→ To do
From the very first line down to the line containing "Pag.A02G002011.1.v3.1: listed by", write out the material exactly as it appears, and no more.

→ Given data
Organism: Populus alba x Populus glandulosa

Receptors in cell-cell communication lists:
Pag.A02G001982.2.v3.1: listed by PlantPhoneDB; from orthologs
Pag.A02G001982.3.v3.1: listed by PlantPhoneDB; from orthologs
Pag.A02G002011.1.v3.1: listed by PlantPhoneDB; from orthologs
Pag.A10G000540.3.v3.1: listed by PlantPhoneDB; from orthologs
Pag.A10G000540.4.v3.1: listed by PlantPhoneDB; from orthologs
Pag.A10G001393.1.v3.1: listed by PlantPhoneDB; from orthologs
Pag.B01G000481.1.v3.1: listed by PlantPhoneDB; from orthologs
Pag.B01G000481.2.v3.1: listed by PlantPhoneDB; from orthologs
Pag.B01G000494.1.v3.1: listed by PlantPhoneDB; from orthologs
Pag.B05G001361.1.v3.1: listed by PlantPhoneDB; from orthologs
Pag.B06G002012.1.v3.1: listed by PlantPhoneDB; from orthologs
Pag.B10G000835.9.v3.1: listed by PlantPhoneDB; from orthologs

Ligand: Pag.A08G000359.7.v3.1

→ Result of the exercise
Organism: Populus alba x Populus glandulosa

Receptors in cell-cell communication lists:
Pag.A02G001982.2.v3.1: listed by PlantPhoneDB; from orthologs
Pag.A02G001982.3.v3.1: listed by PlantPhoneDB; from orthologs
Pag.A02G002011.1.v3.1: listed by PlantPhoneDB; from orthologs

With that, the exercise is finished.